■ **WORK REQUIRED**: Your answer must consist solely of the line containing "Name of this" and all subsequent lines through the end of the entries, reproduced exactly.

■ **EXERCISE DATA**:
Thyroid peroxidase

Organism: Rattus norvegicus
Cofactors: Calcium, FAD, Heme

Reactions catalysed
[thyroglobulin]-3-iodo-L-tyrosine + Iodide + Hydrogen peroxide => [thyroglobulin]-3,5-diiodo-L-tyrosine + 2 Water
2 [thyroglobulin]-3,5-diiodo-L-tyrosine + Hydrogen peroxide => [thyroglobulin]-3,5,3'-triiodo-L-thyronine + [thyroglobulin]-aminoacrylate + 2 Water
[thyroglobulin]-3,5,3'-triiodo-L-thyronine + Iodide + Hydrogen peroxide => [thyroglobulin]-thyroxine + 2 Water
Thyroglobulin with L-Tyrosine + Iodide + Hydrogen peroxide => [thyroglobulin]-3-iodo-L-tyrosine + Water

Subunits
Thyroid peroxidase (Tpo, UniProt P14650), 2 copies, EC 1.11.1.8. Iodination and coupling of the hormonogenic tyrosines in thyroglobulin to yield the thyroid hormones T(3) and T(4).
NADPH oxidase 3 (Nox3, UniProt Q672K1), EC 1.6.3.-. NADPH oxidase which constitutively produces superoxide upon formation of a complex with CYBA/p22phox. Plays a role in the biogenesis of otoconia/otolith, which are crystalline structures of the inner ear involved in the perception of gravity (By similarity).
Cytochrome b-245 light chain (Cyba, UniProt Q9ER27). Critical component of the membrane-bound oxidase of phagocytes that generates superoxide. Associates with NOX3 to form a functional NADPH oxidase constitutively generating superoxide.
Dual oxidase 1 (Duox1, UniProt Q8CIY2), EC 1.11.1.-; 1.6.3.1. Generates hydrogen peroxide which is required for the activity of thyroid peroxidase/TPO and lactoperoxidase/LPO. Plays a role in thyroid hormones synthesis and lactoperoxidase-mediated antimicrobial defense at the surface of mucosa. May have its own peroxidase activity through its N-terminal peroxidase-like domain.
Dual oxidase 2 (Duox2, UniProt Q811Y4), EC 1.11.1.-; 1.6.3.1. Generates hydrogen peroxide which is required for the activity of thyroid peroxidase/TPO and lactoperoxidase/LPO. Plays a role in thyroid hormones synthesis and lactoperoxidase-mediated antimicrobial defense at the surface of mucosa. May have its own peroxidase activity through its N-terminal peroxidase-like domain.
NADPH oxidase 4 (Nox4, UniProt Q99M78), EC 1.6.3.-. Constitutive NADPH oxidase which generates superoxide intracellularly upon formation of a complex with CYBA/p22phox. Regulates signaling cascades probably through phosphatases inhibition. May function as an oxygen sensor regulating the KCNK3/TASK-1 potassium channel and HIF1A activity. May regulate insulin signaling cascade. May play a role in apoptosis, bone resorption and lipolysaccharide-mediated activation of NFKB.
A KEGG organism pathway
Organism: Kryptolebias marmoratus (mangrove rivulus) (Eukaryotes > Animals > Fishes > other Teleostei)

[Reaction sequence 1]
(1) Acyl-CoA + Acetyl-CoA => 3-Oxoacyl-CoA. Acyl-CoA + Acetyl-CoA <=> CoA + 3-Oxoacyl-CoA (R00391, EC 2.3.1.16). Catalysed by acetyl-CoA acyltransferase 2: acaa2 (108233695); acetyl-CoA acyltransferase: hadhb (108233358).
(2) 3-Oxoacyl-CoA <=> (3S)-3-Hydroxyacyl-CoA. (3S)-3-Hydroxyacyl-CoA + NAD+ <=> 3-Oxoacyl-CoA + NADH + H+ (R01778, EC 1.1.1.211, 1.1.1.35). Catalysed by 3-hydroxyacyl-CoA dehydrogenase: hadh (108235435); enoyl-CoA hydratase / long-chain 3-hydroxyacyl-CoA dehydrogenase: hadhab (108239107).
(3) (3S)-3-Hydroxyacyl-CoA <=> trans-2,3-Dehydroacyl-CoA. (3S)-3-Hydroxyacyl-CoA <=> trans-2,3-Dehydroacyl-CoA + H2O (R02685, EC 4.2.1.17). Catalysed by enoyl-CoA hydratase: echs1 (108233980); enoyl-CoA hydratase / long-chain 3-hydroxyacyl-CoA dehydrogenase: hadhab.
(4) trans-2,3-Dehydroacyl-CoA => Acyl-CoA. Acyl-CoA + NADP+ <=> trans-2,3-Dehydroacyl-CoA + NADPH + H+ (R07162, EC 1.3.1.38). Catalysed by mitochondrial enoyl-[acyl-carrier protein] reductase / trans-2-enoyl-CoA reductase: mecr (108235538).
(5) From the substrate of step 1: Butanoyl-CoA + Acetyl-CoA => 3-Oxohexanoyl-CoA. Acetyl-CoA + Butanoyl-CoA <=> CoA + 3-Oxohexanoyl-CoA (R01177, EC 2.3.1.16). Catalysed by acetyl-CoA acyltransferase 2: acaa2; acetyl-CoA acyltransferase: hadhb.
(6) 3-Oxohexanoyl-CoA <=> (S)-Hydroxyhexanoyl-CoA. (S)-Hydroxyhexanoyl-CoA + NAD+ <=> 3-Oxohexanoyl-CoA + NADH + H+ (R04748, EC 1.1.1.211, 1.1.1.35). Catalysed by 3-hydroxyacyl-CoA dehydrogenase: hadh; enoyl-CoA hydratase / long-chain 3-hydroxyacyl-CoA dehydrogenase: hadhab.
(7) (S)-Hydroxyhexanoyl-CoA <=> trans-Hex-2-enoyl-CoA. (S)-Hydroxyhexanoyl-CoA <=> trans-Hex-2-enoyl-CoA + H2O (R04749, EC 4.2.1.17). Catalysed by enoyl-CoA hydratase: echs1; enoyl-CoA hydratase / long-chain 3-hydroxyacyl-CoA dehydrogenase: hadhab.
(8) trans-Hex-2-enoyl-CoA => Hexanoyl-CoA. trans-Hex-2-enoyl-CoA + NADPH + H+ <=> Hexanoyl-CoA + NADP+ (R06985, EC 1.3.1.38). Catalysed by mitochondrial enoyl-[acyl-carrier protein] reductase / trans-2-enoyl-CoA reductase: mecr.
(9) Hexanoyl-CoA + Acetyl-CoA => 3-Oxooctanoyl-CoA. Hexanoyl-CoA + Acetyl-CoA <=> CoA + 3-Oxooctanoyl-CoA (R04747, EC 2.3.1.16). Catalysed by acetyl-CoA acyltransferase 2: acaa2; acetyl-CoA acyltransferase: hadhb.
(10) 3-Oxooctanoyl-CoA <=> (S)-3-Hydroxyoctanoyl-CoA. (S)-3-Hydroxyoctanoyl-CoA + NAD+ <=> 3-Oxooctanoyl-CoA + NADH + H+ (R04745, EC 1.1.1.211, 1.1.1.35). Catalysed by 3-hydroxyacyl-CoA dehydrogenase: hadh; enoyl-CoA hydratase / long-chain 3-hydroxyacyl-CoA dehydrogenase: hadhab.
(11) (S)-3-Hydroxyoctanoyl-CoA <=> trans-Oct-2-enoyl-CoA. (S)-3-Hydroxyoctanoyl-CoA <=> trans-Oct-2-enoyl-CoA + H2O (R04746, EC 4.2.1.17). Catalysed by enoyl-CoA hydratase: echs1; enoyl-CoA hydratase / long-chain 3-hydroxyacyl-CoA dehydrogenase: hadhab.
(12) trans-Oct-2-enoyl-CoA => Octanoyl-CoA. Octanoyl-CoA + NADP+ <=> trans-Oct-2-enoyl-CoA + NADPH + H+ (R03776, EC 1.3.1.38). Catalysed by mitochondrial enoyl-[acyl-carrier protein] reductase / trans-2-enoyl-CoA reductase: mecr.
(13) Octanoyl-CoA + Acetyl-CoA => 3-Oxodecanoyl-CoA. Octanoyl-CoA + Acetyl-CoA <=> CoA + 3-Oxodecanoyl-CoA (R03778, EC 2.3.1.16). Catalysed by acetyl-CoA acyltransferase 2: acaa2; acetyl-CoA acyltransferase: hadhb.
(14) 3-Oxodecanoyl-CoA <=> (S)-Hydroxydecanoyl-CoA. (S)-Hydroxydecanoyl-CoA + NAD+ <=> 3-Oxodecanoyl-CoA + NADH + H+ (R04743, EC 1.1.1.211, 1.1.1.35). Catalysed by 3-hydroxyacyl-CoA dehydrogenase: hadh; enoyl-CoA hydratase / long-chain 3-hydroxyacyl-CoA dehydrogenase: hadhab.
(15) (S)-Hydroxydecanoyl-CoA <=> trans-Dec-2-enoyl-CoA. (S)-Hydroxydecanoyl-CoA <=> trans-Dec-2-enoyl-CoA + H2O (R04744, EC 4.2.1.17). Catalysed by enoyl-CoA hydratase: echs1; enoyl-CoA hydratase / long-chain 3-hydroxyacyl-CoA dehydrogenase: hadhab.
(16) trans-Dec-2-enoyl-CoA => Decanoyl-CoA. Decanoyl-CoA + NADP+ <=> trans-Dec-2-enoyl-CoA + NADPH + H+ (R04753, EC 1.3.1.38). Catalysed by mitochondrial enoyl-[acyl-carrier protein] reductase / trans-2-enoyl-CoA reductase: mecr.
(17) Decanoyl-CoA + Acetyl-CoA => 3-Oxododecanoyl-CoA. Decanoyl-CoA + Acetyl-CoA <=> CoA + 3-Oxododecanoyl-CoA (R04742, EC 2.3.1.16). Catalysed by acetyl-CoA acyltransferase 2: acaa2; acetyl-CoA acyltransferase: hadhb.
(18) 3-Oxododecanoyl-CoA <=> (S)-3-Hydroxydodecanoyl-CoA. (S)-3-Hydroxydodecanoyl-CoA + NAD+ <=> 3-Oxododecanoyl-CoA + NADH + H+ (R04741, EC 1.1.1.211, 1.1.1.35). Catalysed by 3-hydroxyacyl-CoA dehydrogenase: hadh; enoyl-CoA hydratase / long-chain 3-hydroxyacyl-CoA dehydrogenase: hadhab.
(19) (S)-3-Hydroxydodecanoyl-CoA <=> 2-trans-Dodecenoyl-CoA. (S)-3-Hydroxydodecanoyl-CoA <=> 2-trans-Dodecenoyl-CoA + H2O (R04170, EC 4.2.1.17). Catalysed by enoyl-CoA hydratase: echs1; enoyl-CoA hydratase / long-chain 3-hydroxyacyl-CoA dehydrogenase: hadhab.
(20) 2-trans-Dodecenoyl-CoA => Lauroyl-CoA. Lauroyl-CoA + NADP+ <=> 2-trans-Dodecenoyl-CoA + NADPH + H+ (R03856, EC 1.3.1.38). Catalysed by mitochondrial enoyl-[acyl-carrier protein] reductase / trans-2-enoyl-CoA reductase: mecr.
(21) Lauroyl-CoA + Acetyl-CoA => 3-Oxotetradecanoyl-CoA. Lauroyl-CoA + Acetyl-CoA <=> CoA + 3-Oxotetradecanoyl-CoA (R03858, EC 2.3.1.16). Catalysed by acetyl-CoA acyltransferase 2: acaa2; acetyl-CoA acyltransferase: hadhb.
(22) 3-Oxotetradecanoyl-CoA <=> (S)-3-Hydroxytetradecanoyl-CoA. (S)-3-Hydroxytetradecanoyl-CoA + NAD+ <=> 3-Oxotetradecanoyl-CoA + NADH (R04739, EC 1.1.1.211, 1.1.1.35). Catalysed by 3-hydroxyacyl-CoA dehydrogenase: hadh; enoyl-CoA hydratase / long-chain 3-hydroxyacyl-CoA dehydrogenase: hadhab.
(23) (S)-3-Hydroxytetradecanoyl-CoA <=> trans-Tetradec-2-enoyl-CoA. (S)-3-Hydroxytetradecanoyl-CoA <=> trans-Tetradec-2-enoyl-CoA + H2O (R04740, EC 4.2.1.17). Catalysed by enoyl-CoA hydratase: echs1; enoyl-CoA hydratase / long-chain 3-hydroxyacyl-CoA dehydrogenase: hadhab.
(24) trans-Tetradec-2-enoyl-CoA => Tetradecanoyl-CoA. Tetradecanoyl-CoA + NADP+ <=> trans-Tetradec-2-enoyl-CoA + NADPH + H+ (R03989, EC 1.3.1.38). Catalysed by mitochondrial enoyl-[acyl-carrier protein] reductase / trans-2-enoyl-CoA reductase: mecr.
(25) Tetradecanoyl-CoA + Acetyl-CoA => 3-Oxopalmitoyl-CoA. Tetradecanoyl-CoA + Acetyl-CoA <=> CoA + 3-Oxopalmitoyl-CoA (R03991, EC 2.3.1.16). Catalysed by acetyl-CoA acyltransferase 2: acaa2; acetyl-CoA acyltransferase: hadhb.
(26) 3-Oxopalmitoyl-CoA <=> (S)-3-Hydroxyhexadecanoyl-CoA. (S)-3-Hydroxyhexadecanoyl-CoA + NAD+ <=> 3-Oxopalmitoyl-CoA + NADH + H+ (R04737, EC 1.1.1.211, 1.1.1.35). Catalysed by 3-hydroxyacyl-CoA dehydrogenase: hadh; enoyl-CoA hydratase / long-chain 3-hydroxyacyl-CoA dehydrogenase: hadhab.
(27) (S)-3-Hydroxyhexadecanoyl-CoA <=> trans-Hexadec-2-enoyl-CoA. (S)-3-Hydroxyhexadecanoyl-CoA <=> trans-Hexadec-2-enoyl-CoA + H2O (R04738, EC 4.2.1.17). Catalysed by enoyl-CoA hydratase: echs1; enoyl-CoA hydratase / long-chain 3-hydroxyacyl-CoA dehydrogenase: hadhab.
(28) trans-Hexadec-2-enoyl-CoA => Palmitoyl-CoA. Palmitoyl-CoA + NADP+ <=> trans-Hexadec-2-enoyl-CoA + NADPH + H+ (R01278, EC 1.3.1.38). Catalysed by mitochondrial enoyl-[acyl-carrier protein] reductase / trans-2-enoyl-CoA reductase: mecr.

[Further reactions]
  Palmitoyl-CoA => Hexadecanoic acid. Palmitoyl-CoA + H2O <=> CoA + Hexadecanoic acid (R01274, EC 3.1.2.2, 3.1.2.22). Catalysed by acyl-coenzyme A thioesterase 1/2/4: 108232790, 108232791, acot20 (108233374), 108235644, 108250245, 112450351; palmitoyl-protein thioesterase: ppt2b (108237780), ppt1 (108249591), 108249862; acyl-coenzyme A thioesterase 7: acot7 (108236744).
  Malonyl-CoA + Very-long-chain acyl-CoA => Very-long-chain 3-oxoacyl-CoA. Very-long-chain acyl-CoA + Malonyl-CoA <=> Very-long-chain 3-oxoacyl-CoA + CO2 + CoA (R10825, EC 2.3.1.199). Catalysed by elongation of very long chain fatty acids protein 6: elovl6 (108236629), 108246245, 108251040; elongation of very long chain fatty acids protein 5: elovl5 (108234123); elongation of very long chain fatty acids protein 1: elovl1b (108230856), elovl1a (108239575); elongation of very long chain fatty acids protein 4: 108231727, elovl4a (108232315); elongation of very long chain fatty acids protein 7: elovl7a (108244810).
  Very-long-chain 3-oxoacyl-CoA => Very-long-chain (3R)-3-hydroxyacyl-CoA. Very-long-chain (3R)-3-hydroxyacyl-CoA + NADP+ <=> Very-long-chain 3-oxoacyl-CoA + NADPH + H+ (R10826, EC 1.1.1.330). Catalysed by 17beta-estradiol 17-dehydrogenase / very-long-chain 3-oxoacyl-CoA reductase: hsd17b12b (108234813), hsd17b12a (108245742), hsd20b2 (108248270).
  Very-long-chain (3R)-3-hydroxyacyl-CoA => Very-long-chain trans-2,3-dehydroacyl-CoA. Very-long-chain (3R)-3-hydroxyacyl-CoA <=> Very-long-chain trans-2,3-dehydroacyl-CoA + H2O (R10827, EC 4.2.1.134). Catalysed by very-long-chain (3R)-3-hydroxyacyl-CoA dehydratase: hacd3 (108229839), hacd1 (108230429), hacd2 (108238871), 108242096, hacd4 (108242276).
  Very-long-chain trans-2,3-dehydroacyl-CoA => Long-chain acyl-CoA. Very-long-chain acyl-CoA + NADP+ <=> Very-long-chain trans-2,3-dehydroacyl-CoA + NADPH + H+ (R10828, EC 1.3.1.93). Catalysed by very-long-chain enoyl-CoA reductase: tecra (108241336), tecrb (108241483).
  Long-chain acyl-CoA => Long-chain fatty acid. Long-chain acyl-CoA + H2O <=> Long-chain fatty acid + CoA (R09450, EC 3.1.2.2). Catalysed by acyl-coenzyme A thioesterase 1/2/4: 108232790, 108232791, acot20, 108235644, 108250245, 112450351; acyl-coenzyme A thioesterase THEM4: them4 (108241061); acyl-coenzyme A thioesterase 7: acot7; acyl-coenzyme A thioesterase MBLAC2: mblac2 (108236468).

Name of this pathway: Fatty acid elongation - Kryptolebias marmoratus (mangrove rivulus)
KEGG pathway kmr00062
Class: Metabolism > Lipid metabolism

[Modules complete in this genome]
  Fatty acid elongation in endoplasmic reticulum (M00415)
  Fatty acid elongation in mitochondria (M00085)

■ **OUTPUT BELOW**:
Name of this pathway: Fatty acid elongation - Kryptolebias marmoratus (mangrove rivulus)
KEGG pathway kmr00062
Class: Metabolism > Lipid metabolism

[Modules complete in this genome]
  Fatty acid elongation in endoplasmic reticulum (M00415)
  Fatty acid elongation in mitochondria (M00085)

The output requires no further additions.